This is most painfully apparent in that Lily becomes even more negative about Gerty Farish's apartment after her own standing in society has plummeted and the gilded drawing room stages have become closed to her. She feels herself haunted by the Furies, whom the narrator (somewhat awkwardly) introduces at intervals, but unlike Orestes' suffering in Aeschylus' Libation-Bearers, hers does not bring knowledge. Both The Libation-Bearers and The House of Mirth work as domestic tales, but whereas Orestes realizes he has to go home, Lily does not. Walking up Fifth Avenue, she peers longingly into superbly-appointed carriages, the ambulatory vestibules of the rich, and becomes “more than ever conscious of the steepness and narrowness of Gerty's stairs, and of the cramped blind-alley of life to which they led” (p. 424). She perceives the flat primarily in relation to the difficulty of climbing the stairs, the blank wall across the alley, the constrained life within. But stairs, however difficult, and alleys, even constricted, are passages—paths not taken in her case—that could lead to positive transformations as well as to the negative outcomes she fears. The life-affirming possibilities offered by Gerty in her flat and in her work for others elude Lily completely.
Despite the miserable night Lily spends at Gerty's flat, not long afterward she finds herself taking tea with Gerty. An impetuous movement by her (and a lovely touch by Wharton) nearly upsets the now quasi-symbolic cups of Gerty's grandmother. “I'd forgotten there was no room to dash about in,” Lily apologizes, “—how beautifully one does have to behave in a small flat!” (p. 427). Real space constricts her. She can transcend it only by dreaming on a divan or posing as a framed painting.
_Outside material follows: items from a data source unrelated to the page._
Glycerolipid metabolism in Streptomyces albus J1074
Subsystem of Salb-GEM, a genome-scale metabolic model of Streptomyces albus J1074. It holds 3 reactions and 8 genes.
The model file names no subsystems; reactions are grouped by the subsystem or pathway that their identifiers have in BiGG, VMH, KEGG or MetaCyc.

reaction | equation | compartment | EC | gene rule | PMID
alcohol dehydrogenase (glycerol, NADP) | D-Glyceraldehyde + H+ + Nicotinamide adenine dinucleotide phosphate - reduced → Glycerol + Nicotinamide adenine dinucleotide phosphate | cytoplasm | 1.1.1.2, 1.1.1.21, 1.1.1.372 | XNR_4034 | -
sn-glycerol-3-phosphate phosphohydrolase | Glycerol 3-phosphate + H2O ⇌ Glycerol + Phosphate | cytoplasm | 3.1.3.21 | XNR_5036 | -
D-Glyceraldehyde dehydrogenase | D-Glyceraldehyde + H2O + Nicotinamide adenine dinucleotide → (R)-Glycerate + 2 H+ + Nicotinamide adenine dinucleotide - reduced | cytoplasm | 1.2.1.3 | XNR_1166 or XNR_1178 or XNR_3418 or XNR_3881 or XNR_4007 or XNR_5220 | -
EC 2.6.1.77: taurine--pyruvate aminotransferase

Reaction catalysed:
- taurine + pyruvate = sulfoacetaldehyde + L-alanine
Comments:
- The enzyme from Bilophila wadsworthia catalyzes a reversible reaction that starts an anaerobic taurine degradation pathway.
- beta-alanine is also a significant amino group donor.
- The enzyme from the bacterium Pseudomonas denitrificans PD1222 can also use hypotaurine, producing 2-sulfinoacetaldehyde, which spontaneously hydrolyzes to sulfite and acetaldehyde.
- Unlike EC 2.6.1.55, 2-oxoglutarate cannot serve as an acceptor for the amino group.
Class: Transferases (EC 2.-.-.-) > Transferring nitrogenous groups (EC 2.6.-.-) > Transaminases (EC 2.6.1.-)
Rhea reactions: taurine + pyruvate = sulfoacetaldehyde + L-alanine (RHEA:10420); hypotaurine + pyruvate = 2-sulfinoacetaldehyde + L-alanine (RHEA:58056)
Cofactors recorded on its proteins: pyridoxal 5'-phosphate (4)
Pathways recorded on its proteins:
- Organosulfur degradation; alkanesulfonate degradation (2)
- Organosulfur degradation (1)
- Organosulfur degradation; taurine degradation via aerobic pathway; acetyl phosphate and sulfite from taurine (1)

Swiss-Prot proteins (4 in 4 organisms):
- Bilophila wadsworthia: tpa (Q9APM5)
- Bilophila wadsworthia (strain 3_1_6): tpa (E5Y945)
- Paracoccus denitrificans (strain Pd 1222): hpa/tpa (A1B9Z3)
- Rhodobacter capsulatus (strain ATCC BAA-309 / NBRC 16581 / SB1003): tpa (D5AKY0)
Lolitriol
KEGG compound C20548

## Properties
  Formula: C37H49NO7
  Exact mass: 619.3509
  Mol weight: 619.79

## Reactions
  20,21-Diprenylterpendole I + 3 Oxygen + 3 NADPH + 3 H+ <=> Lolitriol + 3 NADP+ + 4 H2O (R10367, EC 1.14.13.-)
  Lolitriol + Dimethylallyl diphosphate <=> Lolitrem E + Diphosphate (R10370, EC 2.5.1.-)

## Pathways
  Indole diterpene alkaloid biosynthesis (map00403)
  Biosynthesis of secondary metabolites (map01110)

## Cross-references
  PubChem: 172232287
  ChEBI: 182758
- [Tetradecanoylphorbol Acetate co-treated with Ionomycin] affects the expression of NUDT5 mRNA (PMID 25613284)
- [Tetradecanoylphorbol Acetate co-treated with Ionomycin] results in increased expression of NUDT6 mRNA (PMID 25613284)
- [Tetradecanoylphorbol Acetate co-treated with Ionomycin] results in decreased expression of NUDT9 mRNA (PMID 25613284)
- [Tetradecanoylphorbol Acetate co-treated with Ionomycin] affects the expression of NUF2 mRNA (PMID 25613284)
- [Tetradecanoylphorbol Acetate co-treated with Ionomycin] results in increased expression of NUFIP1 mRNA (PMID 25613284)
- [Tetradecanoylphorbol Acetate co-treated with Ionomycin] results in decreased expression of NUGGC mRNA (PMID 25613284)
- [Tetradecanoylphorbol Acetate co-treated with Ionomycin] results in decreased expression of NUMB mRNA (PMID 25613284)
- [Tetradecanoylphorbol Acetate co-treated with Ionomycin] results in increased expression of NUP107 mRNA (PMID 25613284)
- [Tetradecanoylphorbol Acetate co-treated with Ionomycin] results in increased expression of NUP133 mRNA (PMID 25613284)
- [Tetradecanoylphorbol Acetate co-treated with Ionomycin] results in increased expression of NUP153 mRNA (PMID 25613284)
- [Tetradecanoylphorbol Acetate co-treated with Ionomycin] results in increased expression of NUP155 mRNA (PMID 25613284)
- [Tetradecanoylphorbol Acetate co-treated with Ionomycin] results in increased expression of NUP160 mRNA (PMID 25613284)
- [Tetradecanoylphorbol Acetate co-treated with Ionomycin] results in increased expression of NUP188 mRNA (PMID 25613284)
- [Tetradecanoylphorbol Acetate co-treated with Ionomycin] results in increased expression of NUP35 mRNA (PMID 25613284)
- [Tetradecanoylphorbol Acetate co-treated with Ionomycin] results in increased expression of NUP37 mRNA (PMID 25613284)
- [Tetradecanoylphorbol Acetate co-treated with Ionomycin] results in increased expression of NUP42 mRNA (PMID 25613284)
- [Tetradecanoylphorbol Acetate co-treated with Ionomycin] results in increased expression of NUP54 mRNA (PMID 25613284)
- [Tetradecanoylphorbol Acetate co-treated with Ionomycin] results in increased expression of NUP58 mRNA (PMID 25613284)
- [Tetradecanoylphorbol Acetate co-treated with Ionomycin] results in increased expression of NUP62CL mRNA (PMID 25613284)
- [Tetradecanoylphorbol Acetate co-treated with Ionomycin] results in increased expression of NUP85 mRNA (PMID 25613284)
- [Tetradecanoylphorbol Acetate co-treated with Ionomycin] results in increased expression of NUP88 mRNA (PMID 25613284)
- [Tetradecanoylphorbol Acetate co-treated with Ionomycin] results in increased expression of NUP93 mRNA (PMID 25613284)
- [Tetradecanoylphorbol Acetate co-treated with Ionomycin] results in increased expression of NUP98 mRNA (PMID 25613284)
- [Tetradecanoylphorbol Acetate co-treated with Ionomycin] results in increased expression of NUS1 mRNA (PMID 25613284)
- [Tetradecanoylphorbol Acetate co-treated with Ionomycin] affects the expression of NUSAP1 mRNA (PMID 25613284)
- [Tetradecanoylphorbol Acetate co-treated with Ionomycin] results in decreased expression of NXF1 mRNA (PMID 25613284)
- [Tetradecanoylphorbol Acetate co-treated with Ionomycin] results in increased expression of NXT2 mRNA (PMID 25613284)
- [Tetradecanoylphorbol Acetate co-treated with Ionomycin] results in increased expression of NYAP2 mRNA (PMID 25613284)
- [Tetradecanoylphorbol Acetate co-treated with Ionomycin] results in decreased expression of OAS2 mRNA (PMID 25613284)
- [Tetradecanoylphorbol Acetate co-treated with Ionomycin] results in decreased expression of OAS3 mRNA (PMID 25613284)
- [Tetradecanoylphorbol Acetate co-treated with Ionomycin] results in increased expression of OAT mRNA (PMID 25613284)
- [Tetradecanoylphorbol Acetate co-treated with Ionomycin] results in decreased expression of OAZ1 mRNA (PMID 25613284)
- [Tetradecanoylphorbol Acetate co-treated with Ionomycin] results in increased expression of OCIAD2 mRNA (PMID 25613284)
- [Tetradecanoylphorbol Acetate co-treated with Ionomycin] results in increased expression of OCSTAMP mRNA (PMID 25613284)
- [Tetradecanoylphorbol Acetate co-treated with Ionomycin] results in increased expression of ODC1 mRNA (PMID 25613284)
- [Tetradecanoylphorbol Acetate co-treated with Ionomycin] results in increased expression of ODF2L mRNA (PMID 25613284)
- [Tetradecanoylphorbol Acetate co-treated with Ionomycin] results in decreased expression of OGA mRNA (PMID 25613284)
- [Tetradecanoylphorbol Acetate co-treated with Ionomycin] results in increased expression of OGDH mRNA (PMID 25613284)
- [Tetradecanoylphorbol Acetate co-treated with Ionomycin] results in decreased expression of OGFRL1 mRNA (PMID 25613284)
- [Tetradecanoylphorbol Acetate co-treated with Ionomycin] results in increased expression of OIP5 mRNA (PMID 25613284)
- [Tetradecanoylphorbol Acetate co-treated with Ionomycin] results in decreased expression of OLFML2B mRNA (PMID 25613284)
- [Tetradecanoylphorbol Acetate co-treated with Ionomycin] results in increased expression of OLR1 mRNA (PMID 25613284)
- [Tetradecanoylphorbol Acetate co-treated with Ionomycin] results in increased expression of OMA1 mRNA (PMID 25613284)
- [Tetradecanoylphorbol Acetate co-treated with Ionomycin] results in increased expression of ONECUT1 mRNA (PMID 25613284)
- [Tetradecanoylphorbol Acetate co-treated with Ionomycin] results in decreased expression of OPRM1 mRNA (PMID 25613284)
- [Tetradecanoylphorbol Acetate co-treated with Ionomycin] results in increased expression of OPTN mRNA (PMID 25613284)
- [Tetradecanoylphorbol Acetate co-treated with Ionomycin] results in increased expression of ORAI1 mRNA (PMID 25613284)
- [Tetradecanoylphorbol Acetate co-treated with Ionomycin] results in increased expression of ORC2 mRNA (PMID 25613284)
- [Tetradecanoylphorbol Acetate co-treated with Ionomycin] results in increased expression of ORC3 mRNA (PMID 25613284)
- [Tetradecanoylphorbol Acetate co-treated with Ionomycin] results in increased expression of ORC4 mRNA (PMID 25613284)
- [Tetradecanoylphorbol Acetate co-treated with Ionomycin] results in increased expression of ORC6 mRNA (PMID 25613284)
- [Tetradecanoylphorbol Acetate co-treated with Ionomycin] results in decreased expression of ORM1 mRNA (PMID 25613284)
- [Tetradecanoylphorbol Acetate co-treated with Ionomycin] results in decreased expression of OSBPL1A mRNA (PMID 25613284)
- [Tetradecanoylphorbol Acetate co-treated with Ionomycin] results in decreased expression of OSBPL2 mRNA (PMID 25613284)
- [Tetradecanoylphorbol Acetate co-treated with Ionomycin] results in increased expression of OSBPL3 mRNA (PMID 25613284)
- [Tetradecanoylphorbol Acetate co-treated with Ionomycin] results in decreased expression of OSBPL6 mRNA (PMID 25613284)
- [Tetradecanoylphorbol Acetate co-treated with Ionomycin] results in decreased expression of OSBPL9 mRNA (PMID 25613284)
- [Tetradecanoylphorbol Acetate co-treated with Ionomycin] results in increased expression of OSCAR mRNA (PMID 25613284)
- [Tetradecanoylphorbol Acetate co-treated with Ionomycin] results in decreased expression of OSCP1 mRNA (PMID 25613284)
- [Tetradecanoylphorbol Acetate co-treated with Ionomycin] affects the expression of OSER1 mRNA (PMID 25613284)
- [Tetradecanoylphorbol Acetate co-treated with Ionomycin] results in decreased expression of OSGIN1 mRNA (PMID 25613284)
- [Tetradecanoylphorbol Acetate co-treated with Ionomycin] results in increased expression of OSGIN2 mRNA (PMID 25613284)
- [Tetradecanoylphorbol Acetate co-treated with Ionomycin] results in increased expression of OSM mRNA (PMID 25613284)
- [Tetradecanoylphorbol Acetate co-treated with Ionomycin] results in increased expression of OSTC mRNA (PMID 25613284)
- [Tetradecanoylphorbol Acetate co-treated with Ionomycin] results in decreased expression of OSTF1 mRNA (PMID 25613284)
- [Tetradecanoylphorbol Acetate co-treated with Ionomycin] results in decreased expression of OSTM1 mRNA (PMID 25613284)
- [Tetradecanoylphorbol Acetate co-treated with Ionomycin] results in increased expression of OTC mRNA (PMID 25613284)
- [Tetradecanoylphorbol Acetate co-treated with Ionomycin] results in increased expression of OTUB2 mRNA (PMID 25613284)
- [Tetradecanoylphorbol Acetate co-treated with Ionomycin] results in increased expression of OTUD4 mRNA (PMID 25613284)
- [Tetradecanoylphorbol Acetate co-treated with Ionomycin] results in decreased expression of OTUD6A mRNA (PMID 25613284)
- [Tetradecanoylphorbol Acetate co-treated with Ionomycin] results in increased expression of OTUD6B mRNA (PMID 25613284)
- [Tetradecanoylphorbol Acetate co-treated with Ionomycin] results in decreased expression of OTULIN mRNA (PMID 25613284)
- [Tetradecanoylphorbol Acetate co-treated with Ionomycin] results in decreased expression of OTULINL mRNA (PMID 25613284)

One encompassing sentence earlier in The House of Mirth suggests the potential consolation that Gerty's interior could have provided Lily as well as the reason why, even in her extreme need, she remains incapable of receiving it: “To a torn heart uncomforted by human nearness a room may open almost human arms, and the being to whom no four walls mean more than any others, is, at such hours, expatriate everywhere” (pp. 239-40).21 The final pages of The House of Mirth remind us of one reason why Lily has become such an expatriate, why no interior space can comfort her. Winds of fashion had blown her rootless parents “hither and thither … without any personal existence to shelter them from its shifting gusts.” Never themselves having acquired a sense of place, the Barts bequeath their rootlessness to their child who “had grown up without any one spot of earth being dearer to her than another.” Lily has not known either “the concrete image of the old house stored with visual memories, or … the conception of the house not built with hands, but made up of inherited passions and loyalties” (p. 516). Wharton herself had come to maturity with her sense of visual tradition and passionate loyalties acutely developed and had found in Downing and others an affirmation of her own belief in the moral connection between interiors and their inhabitants.22 But without having had loving parents or a literal home, much less a figural one of “passions and loyalties,” Lily Bart grows up a stunted being, emotionally arrested, imperceptive of others as well as of the meaning of place, and incapable of valuing interiors except as stages for her ego.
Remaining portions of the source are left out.